Equally important as the hubbub over T-Mobile finally getting its hands on Apple's (NASDAQ:AAPL) iPhone was the announcement over the weekend it was finally ending the subsidies it pays on smartphones. Instead users will pay full freight for a handset, but will have the option of paying it off in installments or bringing their own device if they choose. 

Wireless carriers have traditionally subsidized the cost of a new smartphone in exchange for locking in consumers to a two-year contract. And while the greater penetration has helped increase the average revenue per user for carriers as well as greater mobile data revenue, margins end up being compressed because of the subsidy's costs. 

AT&T (NYSE:T) said postpaid wireless subscriber ARPU grew 1.9% to $64.98 while its cost of sales grew 4.1%. Verizon (NYSE:VZ) reported fourth-quarter average revenue per account -- a slightly different way of calculating the number, since multiple devices can share data -- jumped 6.6% to $146.80 while its cost of sales were up over 8%. 

Since it's largely going it alone at the moment, T-Mobile is taking a risk that consumers will calculate the no-contract, unsubsidized program is better for them in the long run. But I don't think they'll do the math.
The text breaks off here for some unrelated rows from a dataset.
# Fluorobenzoate degradation - Treponema primitia
KEGG pathway tpi00364
Organism: Treponema primitia (Prokaryotes > Bacteria > Spirochaetota > Treponema)
Class: Metabolism > Xenobiotics biodegradation and metabolism

[Reactions]
5-Fluoromuconolactone => 2-Maleylacetate. 5-Fluoromuconolactone + H2O <=> 2-Maleylacetate + Hydrofluoric acid (R08120, EC 3.1.1.45). Catalysed by carboxymethylenebutenolidase: TREPR_2877.
4-Fluoromuconolactone => 2-Maleylacetate. 4-Fluoromuconolactone + H2O <=> 2-Maleylacetate + Hydrofluoric acid (R08121, EC 3.1.1.45). Catalysed by carboxymethylenebutenolidase: TREPR_2877.
Abscisate biosynthesis in Oryza glaberrima

Class: Plant hormone biosynthesis. Proteins placed by automatic annotation (unreviewed entries).

Member: zeaxanthin epoxidase (EC 1.14.15.21). Genes: LOC127771228 (I1PLQ0)
  all-trans-zeaxanthin + 4 reduced [2Fe-2S]-[ferredoxin] + 2 O2 + 4 H(+) = all-trans-violaxanthin + 4 oxidized [2Fe-2S]-[ferredoxin] + 2 H2O [RHEA:32443]
A KEGG organism pathway
Organism: Streptomyces deccanensis (Prokaryotes > Bacteria > Actinomycetota > Streptomyces)

[Reactions]
- Pretetramid => 6-Methylpretetramide. S-Adenosyl-L-methionine + Pretetramid <=> S-Adenosyl-L-homocysteine + 6-Methylpretetramide (R09189, EC 2.1.1.-). Catalysed by C-methyltransferase: L3078_24315.
- Octaketide bicyclic intermediate => (S)-Chiral alcohol. Octaketide bicyclic intermediate + NADPH + H+ <=> (S)-Chiral alcohol + NADP+ (R09306, EC 1.1.1.-). Catalysed by ketoreductase RED1: L3078_44050.
- (S)-Chiral alcohol <=> (S)-Hemiketal (R09307). Catalysed by ketoreductase RED1: L3078_44050.
- (S)-Hemiketal => (S)-DNPA. (S)-Hemiketal <=> (S)-DNPA + H2O (R09308, EC 4.2.1.-). Catalysed by ketoreductase RED1: L3078_44050.
- FMN => Reduced FMN. Reduced FMN + NAD+ <=> FMN + NADH + H+ (R05705, EC 1.5.1.-). Catalysed by flavin reductase ActVB: L3078_43805.
- Tetrangomycin <=> Rabelomycin (R06656). Catalysed by bifunctional oxygenase/reductase: L3078_20600.
- Rabelomycin <=> 11-Deoxylandomycinone (R09346). Catalysed by bifunctional oxygenase/reductase: L3078_20600.
- 7,9,12-Octaketide intermediate 3 => Octaketide bicyclic intermediate. 7,9,12-Octaketide intermediate 3 <=> Octaketide bicyclic intermediate + H2O (R09305, EC 4.-.-.-). Catalysed by cyclase: L3078_09675.
- 7,9,12-Decaketide intermediate 3 <=> UWM6 (R09340). Catalysed by cyclase: L3078_20570.
- UWM6 <=> Rabelomycin (R09341). Catalysed by bifunctional hydroxylase/dehydrase: L3078_20615.
- 2,3-Dehydro-UWM6 <=> Dehydrorabelomycin (R09343). Catalysed by bifunctional hydroxylase/dehydrase: L3078_20615.

This pathway is Biosynthesis of type II polyketide products - Streptomyces deccanensis.
KEGG pathway sdec01057
Class: Metabolism > Metabolism of terpenoids and polyketides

They'll compare their upfront costs -- $650 for a new no-contract iPhone versus a tethered $199 subsidized handset -- and they'll choose the latter because they'll be laying out less cash.
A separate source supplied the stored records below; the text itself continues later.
Zpz_sc00926.1.g00200.1.am.mk, Zpz_sc00137.1.g00440.1.sm.mk, Zpz_sc01535.1.g00120.1.am.mk, Zpz_sc01083.1.g00140.1.am.mk, Zpz_sc00329.1.g00190.1.sm.mk, Zpz_sc00140.1.g00060.1.sm.mk, Zpz_sc00481.1.g00050.1.sm.mk, Zpz_sc03846.1.g00020.1.am.mk, Zpz_sc01683.1.g00170.1.es.mkhc, Zpz_sc00268.1.g00290.1.sm.mk, Zpz_sc02302.1.g00020.1.sm.mkhc, Zpz_sc00676.1.g00070.1.am.mk, Zpz_sc01826.1.g00070.1.am.mk, Zpz_sc02555.1.g00010.1.am.mk, Zpz_sc01104.1.g00070.1.sm.mkhc, Zpz_sc01342.1.g00060.1.am.mk, Zpz_sc00095.1.g00710.1.sm.mk, Zpz_sc00853.1.g00160.1.sm.mkhc, Zpz_sc02505.1.g00100.1.am.mk, Zpz_sc02958.1.g00040.1.am.mkhc, Zpz_sc00196.1.g00090.1.am.mk, Zpz_sc00129.1.g00040.1.am.mk, Zpz_sc00244.1.g00370.1.sm.mk, Zpz_sc01312.1.g00140.1.sm.mkhc, Zpz_sc01614.1.g00100.1.am.mk,
Zpz_sc00508.1.g00010.1.am.mk, Zpz_sc00200.1.g00220.1.sm.mkhc, Zpz_sc00148.1.g00040.1.am.mk, Zpz_sc00011.1.g00040.1.sm.mkhc, Zpz_sc00998.1.g00230.1.am.mk, Zpz_sc03690.1.g00020.1.sm.mkhc, Zpz_sc00911.1.g00190.1.sm.mk, Zpz_sc01738.1.g00020.1.am.mk, Zpz_sc03484.1.g00070.1.am.mkhc, Zpz_sc06608.1.g00010.1.am.mk, Zpz_sc02236.1.g00090.1.am.mk, Zpz_sc00236.1.g00110.1.am.mk, Zpz_sc04499.1.g00010.1.am.mk, Zpz_sc00057.1.g00520.1.sm.mkhc, Zpz_sc02051.1.g00060.1.am.mk, Zpz_sc04171.1.g00020.1.am.mk, Zpz_sc00653.1.g00140.1.sm.mk, Zpz_sc00200.1.g00360.1.am.mk, Zpz_sc02146.1.g00080.1.am.mk, Zpz_sc00341.1.g00100.1.sm.mk, Zpz_sc01416.1.g00130.1.am.mk, Zpz_sc00258.1.g00310.1.am.mk, Zpz_sc03203.1.g00110.1.am.mk, Zpz_sc02943.1.g00080.1.am.mk, Zpz_sc03462.1.g00030.1.am.mk,
Zpz_sc00418.1.g00050.1.am.mk, Zpz_sc01179.1.g00100.1.sm.mkhc, Zpz_sc00012.1.g00090.1.sm.mk, Zpz_sc05464.1.g00020.1.am.mk, Zpz_sc05464.1.g00010.1.am.mk, Zpz_sc01696.1.g00170.1.sm.mk, Zpz_sc01697.1.g00080.1.am.mk, Zpz_sc00565.1.g00310.1.sm.mk, Zpz_sc01960.1.g00040.1.am.mk, Zpz_sc00318.1.g00160.1.sm.mkhc, Zpz_sc00470.1.g00260.1.am.mkhc, Zpz_sc03133.1.g00010.1.sm.mk, Zpz_sc01187.1.g00060.1.am.mk, Zpz_sc00779.1.g00270.1.am.mk, Zpz_sc00676.1.g00080.1.sm.mkhc, Zpz_sc00274.1.g00350.1.am.mk, Zpz_sc03832.1.g00010.1.am.mk, Zpz_sc01075.1.g00120.1.am.mk, Zpz_sc00097.1.g00220.1.am.mk, Zpz_sc00439.1.g00030.1.am.mk, Zpz_sc00972.1.g00080.1.sm.mk, Zpz_sc02693.1.g00110.1.sm.mk, Zpz_sc03829.1.g00010.1.sm.mk, Zpz_sc00439.1.g00190.1.am.mk, Zpz_sc02828.1.g00040.1.sm.mkhc,
Zpz_sc00169.1.g00350.1.am.mk, Zpz_sc01373.1.g00100.1.am.mk, Zpz_sc00990.1.g00230.1.am.mk, Zpz_sc00799.1.g00130.1.sm.mkhc, Zpz_sc00518.1.g00310.1.sm.mkhc, Zpz_sc02074.1.g00020.1.am.mk, Zpz_sc00839.1.g00150.1.am.mk, Zpz_sc00039.1.g00530.1.am.mk, Zpz_sc00682.1.g00180.1.am.mk, Zpz_sc00052.1.g00410.1.am.mk, Zpz_sc00799.1.g00100.1.am.mk, Zpz_sc07218.1.g00010.1.am.mk, Zpz_sc02851.1.g00030.1.am.mk, Zpz_sc00594.1.g00070.1.am.mk, Zpz_sc00970.1.g00070.1.am.mkhc, Zpz_sc00059.1.g00020.1.sm.mkhc, Zpz_sc00423.1.g00060.1.sm.mkhc, Zpz_sc00249.1.g00090.1.am.mk, Zpz_sc00084.1.g00400.1.am.mk, Zpz_sc00641.1.g00100.1.sm.mk, Zpz_sc00340.1.g00140.1.sm.mk, Zpz_sc02256.1.g00120.1.am.mk, Zpz_sc01149.1.g00080.1.sm.mk, Zpz_sc01711.1.g00060.1.sm.mkhc, Zpz_sc01215.1.g00080.1.am.mk,
Zpz_sc00163.1.g00110.1.am.mk, Zpz_sc00001.1.g02720.1.am.mk, Zpz_sc00200.1.g00440.1.sm.mkhc, Zpz_sc00085.1.g00130.1.am.mk, Zpz_sc00153.1.g00100.1.am.mk, Zpz_sc01640.1.g00050.1.am.mk, Zpz_sc01537.1.g00040.1.am.mk, Zpz_sc00160.1.g00360.1.am.mk, Zpz_sc02936.1.g00010.1.am.mk, Zpz_sc01314.1.g00230.1.sm.mkhc, Zpz_sc00187.1.g00650.1.am.mk, Zpz_sc02026.1.g00140.1.sm.mkhc, Zpz_sc00008.1.g01400.1.am.mk, Zpz_sc02280.1.g00050.1.am.mk, Zpz_sc04705.1.g00010.1.am.mk, Zpz_sc01684.1.g00130.1.sm.mkhc, Zpz_sc01843.1.g00110.1.am.mk, Zpz_sc01457.1.g00110.1.am.mk, Zpz_sc00382.1.g00120.1.sm.mkhc, Zpz_sc01951.1.g00050.1.am.mk, Zpz_sc00528.1.g00210.1.sm.mk, Zpz_sc00414.1.g00110.1.am.mk, Zpz_sc01989.1.g00020.1.am.mk, Zpz_sc00118.1.g00040.1.am.mk, Zpz_sc00449.1.g00040.1.am.mk,
Zpz_sc01328.1.g00050.1.am.mk, Zpz_sc02811.1.g00010.1.am.mk, Zpz_sc00119.1.g00330.1.am.mk, Zpz_sc00796.1.g00250.1.am.mk, Zpz_sc01898.1.g00010.1.am.mk, Zpz_sc00292.1.g00140.1.am.mk, Zpz_sc02448.1.g00060.1.am.mk, Zpz_sc03386.1.g00030.1.am.mk, Zpz_sc01476.1.g00170.1.am.mk, Zpz_sc00448.1.g00010.1.sm.mk, Zpz_sc00175.1.g00160.1.am.mk, Zpz_sc02459.1.g00080.1.am.mk, Zpz_sc00440.1.g00190.1.am.mk, Zpz_sc01215.1.g00040.1.am.mk, Zpz_sc00187.1.g00670.1.sm.mkhc, Zpz_sc00341.1.g00190.1.am.mk, Zpz_sc00654.1.g00140.1.sm.mk, Zpz_sc01106.1.g00160.1.am.mk, Zpz_sc00084.1.g00390.1.sm.mkhc, Zpz_sc02379.1.g00040.1.am.mk, Zpz_sc00346.1.g00400.1.sm.mk, Zpz_sc03553.1.g00010.1.am.mk, Zpz_sc00916.1.g00070.1.am.mk, Zpz_sc00260.1.g00150.1.sm.mk, Zpz_sc05590.1.g00010.1.am.mk,
Zpz_sc00533.1.g00020.1.am.mk, Zpz_sc01033.1.g00160.1.am.mk, Zpz_sc02057.1.g00060.1.sm.mkhc, Zpz_sc00003.1.g00190.1.am.mk, Zpz_sc01380.1.g00060.1.am.mk, Zpz_sc00544.1.g00080.1.am.mk, Zpz_sc00200.1.g00130.1.sm.mk, Zpz_sc00769.1.g00190.1.am.mk, Zpz_sc01038.1.g00180.1.am.mk, Zpz_sc00188.1.g00560.1.sm.mk, Zpz_sc01411.1.g00060.1.sm.mkhc, Zpz_sc01498.1.g00120.1.sm.mk, Zpz_sc00001.1.g01920.1.am.mk, Zpz_sc00083.1.g00150.1.sm.mkhc, Zpz_sc02829.1.g00100.1.am.mk, Zpz_sc00187.1.g00630.1.am.mk, Zpz_sc02132.1.g00110.1.sm.mk, Zpz_sc00260.1.g00230.1.am.mk, Zpz_sc00355.1.g00040.1.am.mk, Zpz_sc00470.1.g00050.1.sm.mk, Zpz_sc00003.1.g00080.1.sm.mk, Zpz_sc00341.1.g00210.1.sm.mkhc, Zpz_sc00592.1.g00280.1.am.mk, Zpz_sc00003.1.g01230.1.am.mkhc, Zpz_sc00113.1.g00520.1.am.mk,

Now the Fool's Evan Niu suggests T-Mobile is still sending a few bills Cupertino's way with its payment plan, which, if consumers choose that option, could make it the more attractive plan among the major carriers. But with iPhone 4 units still being given away for free and 4S models going for $99 with two-year contracts at retailers like Best Buy, paying for the phones -- even if they're slightly subsidized -- still might not be so attractive.

But a larger question might be on carriers' minds: Why should they subsidize cash-rich Apple at all, which reportedly sits on $40 billion in cash and short-term investments (or nearly $140 billion, if you include long-term investments), when they're taking a hit to their margins?

That's why over the short haul I think T-Mobile will take a hit for blazing this trail, but over time I see Verizon and Ma Bell coming around to its way of thinking. Eventually, highly subsidized smartphones will be a thing of the past.